Ну что с ней, дурочкой, сделаешь? Нахваталась цитат и думает, что красивые фразы имеют какое-то отношение к жизни. И не понимает, не понимает, хоть по голове ее постучи, что пятнадцать минут славы – это как доза наркотика: сначала необыкновенное счастье, а потом – депрессия, ломка, скручивающая нервы в комок. Хочется еще и еще. Но наркотика больше нет, и ни за какие деньги его не купишь. Окажется искалеченной на всю жизнь: будет знать, что такое счастье, но также – что оно ей более недоступно.
Нет, ничего ей не объяснишь.
Как, впрочем – никогда, никому.
Некоторое время мы смотрим друг на друга в молчании.
– Крылья у тебя будут из картона, – наконец говорю я. – Такие в воздухе не удержат.
– Зато я получу свои пятнадцать минут. Так что? Мы договорились?…
В постели она очень старается мне понравиться, и, вопреки стараниям, ей это все-таки удается. Может быть, потому, что старания эти искренние. А искренность – редкий товар, хотя спроса на него сейчас практически нет.
И лишь одно меня мучает: яд в сладком вине.
Арина не догадывается об этом, но за свою искренность, за спасительную психотерапию любви, она получит от меня вовсе не славу, точнее не только славу, но в дополнение к ней – быструю и скорую смерть.
Синестезия – это все-таки не болезнь.
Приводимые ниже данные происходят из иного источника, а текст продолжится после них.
hsa-miR-6837-3p, hsa-miR-6837-5p, hsa-miR-6840-3p, hsa-miR-6842-3p, hsa-miR-6843-3p, hsa-miR-6845-3p, hsa-miR-6845-5p, hsa-miR-6847-3p, hsa-miR-6847-5p, hsa-miR-6848-3p, hsa-miR-6849-3p, hsa-miR-6858-3p, hsa-miR-6859-5p, hsa-miR-6860, hsa-miR-6862-3p, hsa-miR-6862-5p, hsa-miR-6863, hsa-miR-6864-3p, hsa-miR-6866-5p, hsa-miR-6867-3p, hsa-miR-6868-3p, hsa-miR-6869-3p, hsa-miR-6869-5p, hsa-miR-6870-5p, hsa-miR-6871-5p,
hsa-miR-6873-3p, hsa-miR-6874-3p, hsa-miR-6875-3p, hsa-miR-6876-5p, hsa-miR-6877-3p, hsa-miR-6878-3p, hsa-miR-6878-5p, hsa-miR-6879-3p, hsa-miR-6880-5p, hsa-miR-6881-3p, hsa-miR-6882-3p, hsa-miR-6883-3p, hsa-miR-6883-5p, hsa-miR-6884-5p, hsa-miR-6885-3p, hsa-miR-6886-3p, hsa-miR-6888-5p, hsa-miR-6889-3p, hsa-miR-6889-5p, hsa-miR-6893-5p, hsa-miR-6895-3p, hsa-miR-7-1-3p, hsa-miR-7-2-3p, hsa-miR-7-5p, hsa-miR-7106-5p,
hsa-miR-7109-5p, hsa-miR-7110-3p, hsa-miR-7111-3p, hsa-miR-7111-5p, hsa-miR-7113-3p, hsa-miR-7114-5p, hsa-miR-7151-3p, hsa-miR-7151-5p, hsa-miR-7154-3p, hsa-miR-7156-5p, hsa-miR-7157-3p, hsa-miR-7157-5p, hsa-miR-7159-5p, hsa-miR-7160-5p, hsa-miR-7162-3p, hsa-miR-7162-5p, hsa-miR-744-3p, hsa-miR-744-5p, hsa-miR-7515, hsa-miR-760, hsa-miR-764, hsa-miR-765, hsa-miR-766-3p, hsa-miR-767-5p, hsa-miR-7703,
hsa-miR-7844-5p, hsa-miR-7852-3p, hsa-miR-7853-5p, hsa-miR-7854-3p, hsa-miR-7855-5p, hsa-miR-7975, hsa-miR-7977, hsa-miR-8054, hsa-miR-8055, hsa-miR-8056, hsa-miR-8057, hsa-miR-8065, hsa-miR-8082, hsa-miR-8084, hsa-miR-8085, hsa-miR-8087, hsa-miR-8485, hsa-miR-875-3p, hsa-miR-877-3p, hsa-miR-877-5p, hsa-miR-887-3p, hsa-miR-887-5p, hsa-miR-889-3p, hsa-miR-892c-3p, hsa-miR-9-5p,
hsa-miR-920, hsa-miR-922, hsa-miR-92a-3p, hsa-miR-92b-3p, hsa-miR-93-5p, hsa-miR-935, hsa-miR-938, hsa-miR-939-3p, hsa-miR-940, hsa-miR-942-5p, hsa-miR-943, hsa-miR-9500, hsa-miR-96-5p, hsa-miR-98-5p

Острая фаза приступа проходит у меня буквально через три-четыре минуты. Воздух вновь проясняется, озеро и листва на фотообоях обретают естественную окраску, рассеивается мрак за окнами, теперь там – сумерки, придавленные вогнутыми отсветами облаков.
Цвета, однако, еще смещены: белый – к пепельному, коричневый – к красноватому. Пальцы рук у меня имеют лимонный оттенок, а в кофейной чашечке на столе покоится темная болотная зелень.
Как ни странно, мне кажется, что мир и должен быть раскрашен в такие цвета. Они для меня естественны, как дыхание, как биение сердца. Вместо испуга я ощущаю в себе густой внутренний жар и потому делаю то, что, казалось бы, уже ушло в далекое прошлое. Я включаю «Сезанн», надеваю перчатки, обруч, вывешиваю на стену, там, где обои, пустеющий матовой белизной экран, немного прикрываю глаза, и, замирая, будто на краю пропасти, кладу на него первый, полупрозрачный мазок. Я не обдумываю предварительно ни композицию, ни сюжет. Я вообще не имею ни малейшего представления о том, что в итоге у меня должно получиться, но к первому мазку тут же прибавляется второй, затем – третий, они сцепляются между собой и, словно из тумана, проступают из белесых пикселей полотна некие загадочные очертания. Я даже не пытаюсь понять, что это такое. Я не пишу ни умом, ни сердцем, но – тем странным, потусторонним жаром, который пробудила во мне «Джоконда» Арины. Хотя тогда я этого еще не понимаю. Я как бы отсутствую: я не понимаю вообще ничего. Да и не надо мне ничего понимать – за меня это делают краски, обретшие цветовую самостоятельность. Они сами слагаются в некую живописную целостность, а я, не замечая ни времени, ни пространства, плыву по ним, как по волнам, влекомый песней сирен куда-то за горизонт. Заканчиваю я, когда внезапно соображаю, что мучительно пытаюсь совместить на одном полотне две разные картинки. Тогда я стягиваю перчатки, снимаю обруч, перевожу пейнтер в спящий режим и с некоторым трудом перебираюсь в кресло, свисая с него конечностями, как задохнувшийся осьминог. Я до предела опустошен. Ничего себе, оказывается, проработал, не прерываясь, более четырех часов.
Творческое наваждение – иначе не назовешь.